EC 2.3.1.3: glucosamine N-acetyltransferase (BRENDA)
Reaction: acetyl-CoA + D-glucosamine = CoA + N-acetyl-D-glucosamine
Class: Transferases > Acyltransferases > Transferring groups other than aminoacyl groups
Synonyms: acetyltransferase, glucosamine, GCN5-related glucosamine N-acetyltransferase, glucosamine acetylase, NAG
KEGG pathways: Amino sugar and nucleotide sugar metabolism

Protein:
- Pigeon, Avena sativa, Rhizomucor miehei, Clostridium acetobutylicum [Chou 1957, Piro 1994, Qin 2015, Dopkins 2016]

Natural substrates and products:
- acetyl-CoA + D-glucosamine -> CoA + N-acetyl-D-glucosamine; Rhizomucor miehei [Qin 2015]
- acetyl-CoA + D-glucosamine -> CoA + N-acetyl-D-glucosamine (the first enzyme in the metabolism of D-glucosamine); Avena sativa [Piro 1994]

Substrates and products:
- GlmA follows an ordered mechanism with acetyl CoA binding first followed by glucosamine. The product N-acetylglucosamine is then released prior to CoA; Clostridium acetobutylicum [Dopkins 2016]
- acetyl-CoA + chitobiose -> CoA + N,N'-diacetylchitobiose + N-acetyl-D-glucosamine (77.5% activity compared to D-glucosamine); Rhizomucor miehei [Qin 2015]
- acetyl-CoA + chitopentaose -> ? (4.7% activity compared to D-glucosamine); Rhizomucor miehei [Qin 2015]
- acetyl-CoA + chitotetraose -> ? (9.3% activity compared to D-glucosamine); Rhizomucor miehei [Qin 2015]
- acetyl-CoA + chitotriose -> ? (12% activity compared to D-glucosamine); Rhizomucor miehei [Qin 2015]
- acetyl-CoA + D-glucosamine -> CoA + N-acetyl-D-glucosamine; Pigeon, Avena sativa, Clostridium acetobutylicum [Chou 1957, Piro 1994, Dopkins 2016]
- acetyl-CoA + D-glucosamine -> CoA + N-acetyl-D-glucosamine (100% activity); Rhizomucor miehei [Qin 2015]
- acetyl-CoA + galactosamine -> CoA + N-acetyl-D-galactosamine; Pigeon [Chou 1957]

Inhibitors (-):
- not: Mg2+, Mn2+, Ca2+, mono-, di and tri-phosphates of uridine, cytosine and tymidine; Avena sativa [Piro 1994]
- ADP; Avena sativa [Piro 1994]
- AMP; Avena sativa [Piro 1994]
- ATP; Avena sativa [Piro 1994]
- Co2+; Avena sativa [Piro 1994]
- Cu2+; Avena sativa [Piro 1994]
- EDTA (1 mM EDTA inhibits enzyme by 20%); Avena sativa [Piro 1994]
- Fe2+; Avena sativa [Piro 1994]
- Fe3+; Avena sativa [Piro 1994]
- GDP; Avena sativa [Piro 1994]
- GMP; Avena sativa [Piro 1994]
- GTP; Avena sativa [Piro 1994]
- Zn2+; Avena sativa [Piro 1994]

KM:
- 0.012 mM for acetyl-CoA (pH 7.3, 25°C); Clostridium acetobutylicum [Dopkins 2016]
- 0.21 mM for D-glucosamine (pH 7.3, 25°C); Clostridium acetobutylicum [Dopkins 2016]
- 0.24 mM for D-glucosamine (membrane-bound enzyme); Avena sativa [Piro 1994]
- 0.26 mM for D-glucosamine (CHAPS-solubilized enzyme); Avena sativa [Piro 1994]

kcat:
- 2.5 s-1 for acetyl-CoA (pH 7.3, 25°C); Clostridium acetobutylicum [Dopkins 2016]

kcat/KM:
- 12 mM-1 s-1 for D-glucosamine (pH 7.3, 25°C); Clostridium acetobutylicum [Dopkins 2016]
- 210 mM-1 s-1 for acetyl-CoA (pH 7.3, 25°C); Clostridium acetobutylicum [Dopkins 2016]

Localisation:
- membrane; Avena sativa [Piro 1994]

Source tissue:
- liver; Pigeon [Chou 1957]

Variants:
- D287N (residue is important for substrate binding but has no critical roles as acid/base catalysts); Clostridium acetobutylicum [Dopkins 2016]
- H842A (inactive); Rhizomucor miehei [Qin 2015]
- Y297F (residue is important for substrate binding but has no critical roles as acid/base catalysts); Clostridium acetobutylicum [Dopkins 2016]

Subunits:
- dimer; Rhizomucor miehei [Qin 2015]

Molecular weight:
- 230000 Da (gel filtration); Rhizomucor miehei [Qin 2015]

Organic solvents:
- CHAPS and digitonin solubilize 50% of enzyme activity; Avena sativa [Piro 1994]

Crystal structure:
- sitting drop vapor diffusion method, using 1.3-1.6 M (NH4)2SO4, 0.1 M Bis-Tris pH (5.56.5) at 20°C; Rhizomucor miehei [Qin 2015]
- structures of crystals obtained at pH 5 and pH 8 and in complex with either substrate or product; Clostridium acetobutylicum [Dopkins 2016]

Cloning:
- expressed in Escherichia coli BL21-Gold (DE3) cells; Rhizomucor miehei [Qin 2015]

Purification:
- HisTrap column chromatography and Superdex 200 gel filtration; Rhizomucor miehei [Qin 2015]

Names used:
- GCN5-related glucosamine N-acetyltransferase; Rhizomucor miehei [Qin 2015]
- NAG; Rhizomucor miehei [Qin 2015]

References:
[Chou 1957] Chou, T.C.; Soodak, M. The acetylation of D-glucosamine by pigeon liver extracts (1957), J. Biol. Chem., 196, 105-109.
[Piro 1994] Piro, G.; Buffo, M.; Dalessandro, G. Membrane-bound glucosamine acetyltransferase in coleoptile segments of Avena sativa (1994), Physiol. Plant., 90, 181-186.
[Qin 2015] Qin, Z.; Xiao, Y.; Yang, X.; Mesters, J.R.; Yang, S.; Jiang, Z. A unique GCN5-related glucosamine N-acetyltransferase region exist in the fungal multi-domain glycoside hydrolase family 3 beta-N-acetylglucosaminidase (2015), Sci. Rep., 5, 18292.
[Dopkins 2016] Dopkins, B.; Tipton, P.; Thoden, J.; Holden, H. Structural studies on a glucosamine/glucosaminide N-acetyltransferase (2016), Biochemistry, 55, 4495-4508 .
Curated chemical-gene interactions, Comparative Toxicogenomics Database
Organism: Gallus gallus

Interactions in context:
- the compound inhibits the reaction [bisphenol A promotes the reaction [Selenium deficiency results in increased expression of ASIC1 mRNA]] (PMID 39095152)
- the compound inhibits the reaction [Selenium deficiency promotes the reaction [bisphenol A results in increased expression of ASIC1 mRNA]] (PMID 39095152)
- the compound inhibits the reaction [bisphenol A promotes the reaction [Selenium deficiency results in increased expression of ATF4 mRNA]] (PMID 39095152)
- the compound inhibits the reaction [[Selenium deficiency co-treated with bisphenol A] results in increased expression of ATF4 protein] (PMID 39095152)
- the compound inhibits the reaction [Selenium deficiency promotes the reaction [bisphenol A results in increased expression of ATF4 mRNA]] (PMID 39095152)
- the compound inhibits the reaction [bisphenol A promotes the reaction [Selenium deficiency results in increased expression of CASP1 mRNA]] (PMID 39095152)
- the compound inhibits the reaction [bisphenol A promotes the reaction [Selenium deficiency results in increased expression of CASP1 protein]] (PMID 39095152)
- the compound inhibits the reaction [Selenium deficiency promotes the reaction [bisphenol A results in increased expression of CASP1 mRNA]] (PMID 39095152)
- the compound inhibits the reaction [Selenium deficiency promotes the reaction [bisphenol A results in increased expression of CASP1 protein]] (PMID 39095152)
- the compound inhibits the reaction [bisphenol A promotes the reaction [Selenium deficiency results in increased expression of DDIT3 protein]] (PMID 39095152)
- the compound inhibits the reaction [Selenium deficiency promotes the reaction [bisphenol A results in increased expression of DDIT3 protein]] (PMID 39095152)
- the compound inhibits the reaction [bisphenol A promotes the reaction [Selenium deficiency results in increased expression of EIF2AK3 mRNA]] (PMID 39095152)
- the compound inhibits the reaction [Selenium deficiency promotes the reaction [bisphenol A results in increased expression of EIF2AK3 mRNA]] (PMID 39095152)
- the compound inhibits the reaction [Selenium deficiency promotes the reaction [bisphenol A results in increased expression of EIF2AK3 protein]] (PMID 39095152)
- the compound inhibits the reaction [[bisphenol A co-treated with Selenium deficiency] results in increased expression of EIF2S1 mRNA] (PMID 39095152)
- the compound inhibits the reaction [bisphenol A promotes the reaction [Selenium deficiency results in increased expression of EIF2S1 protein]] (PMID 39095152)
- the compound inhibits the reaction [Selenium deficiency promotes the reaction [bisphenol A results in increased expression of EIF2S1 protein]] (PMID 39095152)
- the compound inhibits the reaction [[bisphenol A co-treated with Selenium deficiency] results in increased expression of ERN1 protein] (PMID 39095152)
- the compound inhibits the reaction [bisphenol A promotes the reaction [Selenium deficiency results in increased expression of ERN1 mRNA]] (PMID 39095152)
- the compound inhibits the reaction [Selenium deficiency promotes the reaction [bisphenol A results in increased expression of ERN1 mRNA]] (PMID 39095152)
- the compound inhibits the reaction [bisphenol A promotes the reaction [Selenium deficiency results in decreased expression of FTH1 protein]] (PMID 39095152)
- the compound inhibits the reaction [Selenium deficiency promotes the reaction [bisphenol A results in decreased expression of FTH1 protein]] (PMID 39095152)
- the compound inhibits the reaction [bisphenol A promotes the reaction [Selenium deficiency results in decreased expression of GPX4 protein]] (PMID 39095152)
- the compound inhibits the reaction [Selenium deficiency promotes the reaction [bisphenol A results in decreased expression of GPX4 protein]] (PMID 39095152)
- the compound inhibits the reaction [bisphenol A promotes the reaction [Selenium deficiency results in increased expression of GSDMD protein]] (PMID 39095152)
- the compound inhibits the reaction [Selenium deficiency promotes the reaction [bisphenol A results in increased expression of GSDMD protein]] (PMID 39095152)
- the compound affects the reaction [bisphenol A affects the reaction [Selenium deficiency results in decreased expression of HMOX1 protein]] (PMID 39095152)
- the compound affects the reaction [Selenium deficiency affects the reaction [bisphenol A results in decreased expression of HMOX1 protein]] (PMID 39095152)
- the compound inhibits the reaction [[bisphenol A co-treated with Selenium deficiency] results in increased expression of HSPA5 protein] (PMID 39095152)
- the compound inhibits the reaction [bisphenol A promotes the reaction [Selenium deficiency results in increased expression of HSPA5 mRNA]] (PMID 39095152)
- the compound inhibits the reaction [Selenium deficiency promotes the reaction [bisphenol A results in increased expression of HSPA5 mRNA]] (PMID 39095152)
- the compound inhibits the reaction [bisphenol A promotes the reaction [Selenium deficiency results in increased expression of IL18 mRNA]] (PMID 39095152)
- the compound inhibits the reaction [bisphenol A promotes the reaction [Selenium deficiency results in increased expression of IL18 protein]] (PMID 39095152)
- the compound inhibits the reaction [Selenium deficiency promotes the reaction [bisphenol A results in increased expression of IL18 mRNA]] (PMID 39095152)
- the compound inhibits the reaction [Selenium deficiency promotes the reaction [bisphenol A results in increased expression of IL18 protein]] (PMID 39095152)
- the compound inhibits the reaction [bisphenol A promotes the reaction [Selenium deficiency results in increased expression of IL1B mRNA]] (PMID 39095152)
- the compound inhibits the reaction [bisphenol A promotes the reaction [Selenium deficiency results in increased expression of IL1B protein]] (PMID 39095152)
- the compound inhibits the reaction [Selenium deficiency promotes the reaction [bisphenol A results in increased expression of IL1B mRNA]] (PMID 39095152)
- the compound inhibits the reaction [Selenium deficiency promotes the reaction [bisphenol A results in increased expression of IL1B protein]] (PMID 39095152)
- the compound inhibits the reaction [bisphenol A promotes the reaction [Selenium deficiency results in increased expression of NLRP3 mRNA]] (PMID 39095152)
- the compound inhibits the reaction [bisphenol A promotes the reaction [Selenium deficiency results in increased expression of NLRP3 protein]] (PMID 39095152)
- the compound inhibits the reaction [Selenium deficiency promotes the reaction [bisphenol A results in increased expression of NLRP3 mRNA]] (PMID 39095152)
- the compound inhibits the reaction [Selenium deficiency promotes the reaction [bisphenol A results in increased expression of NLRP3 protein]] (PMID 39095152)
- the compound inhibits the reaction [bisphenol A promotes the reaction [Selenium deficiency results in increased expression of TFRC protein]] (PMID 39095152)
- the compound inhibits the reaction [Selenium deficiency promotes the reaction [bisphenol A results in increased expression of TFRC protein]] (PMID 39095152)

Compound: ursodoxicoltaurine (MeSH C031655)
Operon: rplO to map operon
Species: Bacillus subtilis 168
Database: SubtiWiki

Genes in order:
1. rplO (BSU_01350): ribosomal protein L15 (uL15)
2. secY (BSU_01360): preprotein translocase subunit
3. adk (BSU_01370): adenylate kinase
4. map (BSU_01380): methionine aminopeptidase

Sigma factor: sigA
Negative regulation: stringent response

---*---

Task goal -
Every line above from the line with "- 0.012 mM for" to the line with "- 12 mM-1 s-1", inclusive, must be returned exactly; no other line belongs in the reply.

Answer section -
- 0.012 mM for acetyl-CoA (pH 7.3, 25°C); Clostridium acetobutylicum [Dopkins 2016]
- 0.21 mM for D-glucosamine (pH 7.3, 25°C); Clostridium acetobutylicum [Dopkins 2016]
- 0.24 mM for D-glucosamine (membrane-bound enzyme); Avena sativa [Piro 1994]
- 0.26 mM for D-glucosamine (CHAPS-solubilized enzyme); Avena sativa [Piro 1994]

kcat:
- 2.5 s-1 for acetyl-CoA (pH 7.3, 25°C); Clostridium acetobutylicum [Dopkins 2016]

kcat/KM:
- 12 mM-1 s-1 for D-glucosamine (pH 7.3, 25°C); Clostridium acetobutylicum [Dopkins 2016]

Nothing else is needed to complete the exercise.